What is Food Poisoning?
Food poisoning is a variety of illnesses caused by eating food contaminated with bacteria, toxins or chemicals. This is more common during holidays and summertime. The symptoms usually include diarrhea, abdominal pains and vomiting. The diarrhea and vomiting could be so severe as to cause extreme dehydration, which, if untreated and unabated, could be fatal.
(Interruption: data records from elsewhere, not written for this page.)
Organism: Homo sapiens
Source: miEAA, miRWalk GO mature

microRNAs (32):
- hsa-miR-210-3p
- hsa-miR-522-3p
- hsa-miR-331-3p
- hsa-miR-193b-3p
- hsa-miR-93-5p
- hsa-miR-30e-3p
- hsa-miR-30c-5p
- hsa-miR-324-3p
- hsa-miR-106b-3p
- hsa-miR-589-5p
- hsa-miR-196b-3p
- hsa-miR-342-5p
- hsa-miR-24-3p
- hsa-miR-423-3p
- hsa-miR-181c-5p
- hsa-miR-559
- hsa-miR-506-3p
- hsa-miR-624-3p
- hsa-miR-21-5p
- hsa-miR-182-5p
- hsa-miR-124-3p
- hsa-miR-299-3p
- hsa-miR-615-3p
- hsa-miR-16-5p
- hsa-miR-203a-3p
- hsa-miR-620
- hsa-miR-15b-5p
- hsa-miR-30a-5p
- hsa-miR-935
- hsa-miR-106b-5p
- hsa-miR-1270
- hsa-miR-100-5p

microRNA set: GO0051536 iron sulfur cluster binding
# Brd7 (bromodomain containing 7)

Organism: Mus musculus
Source: ChIP-Atlas target genes
Method: ChIP-seq peaks within 1 kb of the transcription start site, averaged over public experiments; at most 1,000 genes are listed

Genes ranked by mean peak score (21):
Zfpm1 Garnl3 Zfp78 Tmem87b Ccdc9 Relb Slc29a4 B4galt5 Ppp2r5c Brat1 LOC114841036 Fkbp2 Klf16 Wipi1 Ell Carm1 Txnrd3 Reep6 Pcsk4 Med16 Hey1
GO term: zinc ion binding
Species: Gallus gallus
Database: Gene Ontology annotations
Description: Binding to a zinc ion (Zn).
Identifier: GO:0008270
Synonyms: zinc binding; Zn binding
Parent terms: is a transition metal ion binding
Aspect: molecular function
Evidence codes: IBA biological aspect of ancestor; IDA direct assay; IEA electronic annotation; ISA sequence alignment; ISS sequence or structural similarity; NAS non-traceable author statement

Genes annotated directly (5):
- APIP (APAF1 interacting protein): enables, ISS; IEA
- LITAF (lipopolysaccharide induced TNF factor): enables, ISS; IBA
- CHDSD (chicken D-serine dehydratase): enables, IDA PMID:21676877
- PRIMPOL (primase and DNA directed polymerase): enables, ISS; IEA
- ACE (angiotensin I converting enzyme): enables, ISA PMID:7811282

Genes annotated directly: enables, IEA (594):
A0A8V0WZG5, A0A8V0X0A7, A0A8V0X712, A0A8V0X900, A0A8V0X993, A0A8V0XAE5, A0A8V0XCL3, A0A8V0XDV3, A0A8V0XFW7, A0A8V0XM72, A0A8V0XMG4, A0A8V0XP52, A0A8V0XQE2, A0A8V0XSC3, A0A8V0XT67, A0A8V0XUB8, A0A8V0XUM8, A0A8V0XUQ8, A0A8V0XVL7, A0A8V0XX66, A0A8V0XZV9, A0A8V0Y120, A0A8V0Y419, A0A8V0Y6A7, A0A8V0Y8A7,
A0A8V0Y8C3, A0A8V0Y8C6, A0A8V0YA33, A0A8V0YA35, A0A8V0YAC2, A0A8V0YEL8, A0A8V0YEU5, A0A8V0YEX7, A0A8V0YFC0, A0A8V0YJ53, A0A8V0YKJ6, A0A8V0YL38, A0A8V0YP80, A0A8V0YSW6, A0A8V0YVC0, A0A8V0Z0X1, A0A8V0Z6J2, A0A8V0ZEE5, A0A8V0ZP17, A0A8V0ZU19, A0A8V0ZY20, A0A8V0ZYL9, A0A8V1AAV0, A0A8V1AEI1, A0A8V1AMD1,
AARS1, AARS2, ACMSD, ADAMTS1, ADAMTS14, ADAMTS15, ADAMTS2, ADAMTS20, ADAMTS4, ADAMTS5, ADAMTS8, ADAMTS9, ADAT2, AEBP1, AFG3L2, AGBL1, AGBL2, AGBL3, AGBL5, AGTPBP1, AICDA, ALKBH8, ANKIB1, ANPEP, AR,
ARIH1, ARIH2, BBOX1, BHMT2, BLVRA, BRAP, BRCA1, CA10, CA12, CA13, CA14, CA15L, CA2, CA3, CA3A, CA4, CA5A, CA6, CA7, CA8, CA9, CAD, CDA, CDADC1, CDO1,
CECR1, CHURC1, CIZ1, CNBP, COQ4, CPA1, CPA2, CPA5, CPA6, CPB1, CPB2, CPD, CPE, CPM, CPN1, CPO, CPSF4, CPXM1, CPXM2, CPZ, CRBN, CREBBP, CTSA, CUL9, CXXC5,
CYLD, D2HGDH, DBF4, DBF4B, DCTD, DHH, DMD, DNAJC21, DNAJC24, DNLZ, DNMT1, DNPEP, DPEP1, DRP2, DTNA, DTX1, DTX2, DTX4, DUSP12, DYTN, EARS2, ECE1, EHMT1, ENPEP, ENPP3,
ENPP7, EP300, EPRS, ERAP1, ERI2, ERMAP, ESCO1, ESR1, ESR2, ESRRB, ESRRG, FBXO11, FBXO30, FBXO40, FGD4, FNTB, GALT, GATA1, GATA2, GATA3, GATA4, GATA5, GATA6, GATAD1, GATAD2B,
GCH1, GCM1, GDA, GLIS1, GLO1, GLRA1, GTF2H2, HERC2, HHIP, HIF1AN, HIVEP3, HNF4A, HNF4beta, HNF4G, IDE, IGHMBP2, IKZF4, IKZF5, ISCU, ITPR3, KAT6A, KAT7, KCMF1, KDM1B, KDM2A,
KDM2B, KDM4A, KDM4C, KDM5A, KDM7A, KMT2A, L3MBTL1, L3MBTL2, L3MBTL3, L3MBTL4, LACTB2, LANCL1, LHX1, LHX3, LHX4, LHX5, LIG3, LIN28A, LIN28B, LMCD1, LNPEP, LOC100858626, LOC100859276, LOC100859602, LOC101748694,
LOC101748706, LOC107050476, LOC107052288, LOC107052718, LOC107054982, LOC107055329, LOC112530482, LOC112530621, LOC112531814, LOC112532140, LOC121107320, LOC121107540, LOC121109412, LOC416146, LOC416147, LOC419888, LOC420374, LOC420992, LOC422426, LOC423176, LOC426626, LOC427010, LOC428867, LOC431003, LOC770705,
LOC777082, LTA4H, LTN1, LVRN, MAP3K1, MARCHF1, MARCHF11, MARCHF2, MARCHF3, MARCHF4, MARCHF5, MARCHF6, MARCHF7, MARCHF8, MATR3, MBTD1, MDM2, MEP1A, MEP1B, MIB1, MIB2, MID1, MID2, MIS18A, MMP1,
MMP10, MMP11, MMP13, MMP15, MMP16, MMP17, MMP2, MMP23A, MMP24, MMP27, MMP28, MMP7, MMP9, MNAT1, MORC1, MORC4, MPI, MSRB3, MTR, MYCBP2, MYT1, NANOS1, NANOS3, NAPEPLD, NBR1,
NEIL1, NEIL2, NEIL3, NFX1, NFXL1, NPEPPS, NQO2, NR1D1, NR1D2, NR1H3, NR1H4, NR1I3, NR2C1, NR2C2, NR2E1, NR2E3, NR2F1, NR2F2, NR2F6, NR3C1, NR3C2, NR4A1, NR4A2, NR4A3, NR5A1,
NR5A2, NR6A1, NSD1, NSMCE2, NT5E, NUDT12, OIP5, OTUD7A, OTUD7B, PAM, PARK2, PDXK, PDZRN3, PEX10, PEX12, PEX2, PGLYRP2, PGR, PHC1, PHC2, PHC3, PHF2, PHF5A, PIAS1, PIAS2,
PIAS3, PIAS4, PITRM1, PLA2G15, PLSCR1, PML, PMLL, POLE, POLR1A, POLR1B, POLR2K, POLR3A, POLR3B, POLR3K, PPARA, PPARD, PPARG, PRICKLE1, PRICKLE2, PRICKLE4, PRIM1, PRKCA, PRKCB, PTER, PTPN1,
RABGEF1, RABIF, RARA, RARB, RASGRP1, RBBP6, RBM20, RBX1, RC3H1, RCHY1, RHOG2, RNF139, RNF14, RNF144A, RNF144B, RNF145, RNF146, RNF151, RNF165, RNF19A, RNF19AL, RNF19B, RNF207, RNF216, RNF217,
RNF24, RNF4, RNF41, RNF7, RNF8, RNPEP, RNPEPL1, RORA, RORB, RORBL, RORC, RTN4IP1, RXRA, RXRG, S100A6, S100B, SCAPER, SEC23A, SETDB1, SETDB2, SF3A3, SIAH1, SIAH2, SIRT2, SIRT3,
SLU7, SMPD1, SMPDL3A, SMPDL3B, SNRPC, SORD, SPG7, SQSTM1, SRSF7, SRSF7L, ST18, SUPT4H1, SUV39H2, TAB2, TAB3, TADA2A, TARS, TCEA1, TCEA2, TCEA3, TET1, TET2, TET3, THRA, THRB,
TIPARP, TLL1, TLL2, TNFAIP3, TNFSF10, TNKS, TOP3A, TRAF1, TRAF2, TRAF3, TRAF4, TRAF5, TRAF6, TRAF7, TRAIP, TRHDE, TRIM13, TRIM14, TRIM2, TRIM23, TRIM24, TRIM27.1, TRIM27.2, TRIM28, TRIM29,
TRIM3, TRIM32, TRIM33, TRIM35, TRIM36, TRIM37, TRIM39.2, TRIM41, TRIM42, TRIM45, TRIM47, TRIM50, TRIM54, TRIM55, TRIM58, TRIM59, TRIM63, TRIM66, TRIM67, TRIM7.1, TRIM7.2, TRIM71, TRIM9, TRIP12, TRIP4,
TRPS1, TTF2, UBR1, UBR2, UBR3, UBR4, UBR5, UBR7, UHRF1, UPF1, USP13, USP16, USP20, USP22, USP3, USP33, USP39, USP44, USP45, USP49, USP5, UTRN, VAT1, VAT1L, VDR,
WBP4, WT1, YPEL1, YPEL2, YPEL5, ZADH2, ZBTB48, ZC3HC1, ZCCHC10, ZCCHC11, ZCCHC14, ZCCHC17, ZCCHC2, ZCCHC24, ZCCHC4, ZCCHC6, ZCCHC7, ZCCHC8, ZCCHC9, ZCRB1, ZDBF2, ZFAND1, ZFAND2A, ZFAND3, ZFAND4,
ZFAND5, ZFAND6, ZFHX3, ZFHX4, ZFR2, ZGRF1, ZMAT2, ZMAT3, ZMAT4, ZMAT5, ZMIZ1, ZMPSTE24, ZMYM2, ZMYM3, ZMYM4, ZMYND11, ZMYND8, ZNF106, ZNF276, ZNF318, ZNF330, ZNF346, ZNF385A, ZNF385B, ZNF385C,
ZNF385D, ZNF407, ZNF512, ZNF512B, ZNF593, ZNF622, ZNF711, ZNF830, ZNHIT3, ZNHIT6, ZPR1, ZRANB3, ZSWIM1, ZSWIM5, ZSWIM6, ZSWIM7, ZSWIM8, ZZEF1, ZZZ3

Genes annotated directly: enables, IBA; IEA (8):
C11orf54, CHORDC1, CRIP1, CZIB, DHX58, ENPP2, IFIH1, QPCT

Genes annotated directly: enables, IEA; IBA (8):
- SEC24D (SEC24 homolog D, COPII coat complex component)
- ADH6 (alcohol dehydrogenase 6 (class V))
- SEC24B (SEC24 homolog B, COPII coat complex component)
- SEC24C (SEC24 homolog C, COPII coat complex component)
- RPS29 (ribosomal protein S29)
- ADH1C (alcohol dehydrogenase 1C (class I), gamma polypeptide)
- POLR2L (RNA polymerase II subunit L)
- SEC24A (SEC24 homolog A, COPII coat complex component)

Genes annotated directly: enables, IEA; ISS (13):
- TES (testin LIM domain protein)
- RAG2 (recombination activating gene 2)
- TK1 (thymidine kinase 1)
- RAG1 (recombination activating 1)
- SEC23B (Sec23 homolog B, coat complex II component)
- KDM5B (lysine demethylase 5B)
- SHH (sonic hedgehog)
- RGN (regucalcin)
- UBA5 (ubiquitin like modifier activating enzyme 5)
- ADA (adenosine deaminase)
- SIRT5 (sirtuin 5)
- PARP1 (poly(ADP-ribose) polymerase 1)
- BLM (Bloom syndrome RecQ like helicase)

Genes annotated directly: enables, IBA (6):
- CRIP2 (cysteine rich protein 2)
- CDIP1 (cell death-inducing p53 target 1)
- CBWD1 (COBW domain containing 1)
- HRG (histidine rich glycoprotein)
- LOC107054634 (lipopolysaccharide-induced tumor necrosis factor-alpha factor homolog)
- TMEM163 (transmembrane protein 163)

Genes annotated directly: enables, ISS (5):
- EGR1 (early growth response 1)
- SAMHD1 (SAM and HD domain containing deoxynucleoside triphosphate triphosphohydrolase 1)
- TIMP3 (TIMP metallopeptidase inhibitor 3)
- BMI1 (BMI1 proto-oncogene, polycomb ring finger)
- MT4 (metallothionein 4)

Complexes and other annotated entities (1):
- Collagen type IX trimer: enables, NAS PMID:27897211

How does bacterial contamination occur?
Raw food may have bacteria in it or may be contaminated by unsanitary handling. These bacteria then grow and multiply, and when the “infected” food is eaten, the growth and multiplication of the bacteria continue in the stomach or bowel, producing symptoms of food poisoning. This leads to abdominal pains, diarrhea and vomiting, which are part of the body’s defensive ways of getting rid of the offending bacteria. The most common bacteria causing food poisoning is Listeria Salmonella (usually from poultry or infected eggs, specifically duck eggs), Clostridia (contamination by dirt or flies), and Shigella and Escherichia coli (fecal contamination of food and/or water).

What about toxins?
Food that is kept in a warm place, or improperly preserved, can produce chemicals called toxins. One of the commonest is the Staphylococci toxin from Staphylococci bacteria that can be transmitted by a careless food handler with a boil or infected wound full of the Staph bacteria. Botulism (due to Clostridium Botulinum), from badly tinned or bottled food, is not very common but can be fatal. When the contaminated food is ingested, severe gastrointestinal symptoms may occur.

What chemical poisons are found in food?
There are some common food items that contain natural chemical poisons. Some fungi are very poisonous even when eaten in tiny quantities, causing irregular heart beat, coma or even death. The green areas on potatoes which have been exposed to the light, uncooked kidney beans, some nuts, etc. contain poisonous chemicals, which can cause symptoms of food poisoning if inadequately cooked. Not properly washing fruits and vegetables that are contaminated with pesticides can also cause food poisoning. Some mushrooms are poisonous and not edible.

What bacteria grows on cooked rice?
Bacillus cereus thrives and multiplies in cooked rice and can cause food poisoning. The bacteria produces chemical toxin which is very resistant and not destroyed even by high temperatures. The best way to prevent this is by refrigerating left over rice, which should be consumed within 48 hours. The symptoms of food poisoning usually start fairly suddenly with abdominal pains, frequently cramping in nature and soon followed by diarrhea. The pains can be persistent for a few days and become worst before an episode of diarrhea or vomiting. Throwing up may cease after a few hours but the diarrhea may continue for days. If the illness is due to bacterial contamination, the symptoms appear about 12-24 hours after ingestion, but if it is due to toxins, the onset of symptoms comes rapidly, usually within minutes after eating the contaminated food. Severe Botulism begins after about 12 hours with vomiting, abdominal cramps, and may culminate in paralysis and coma.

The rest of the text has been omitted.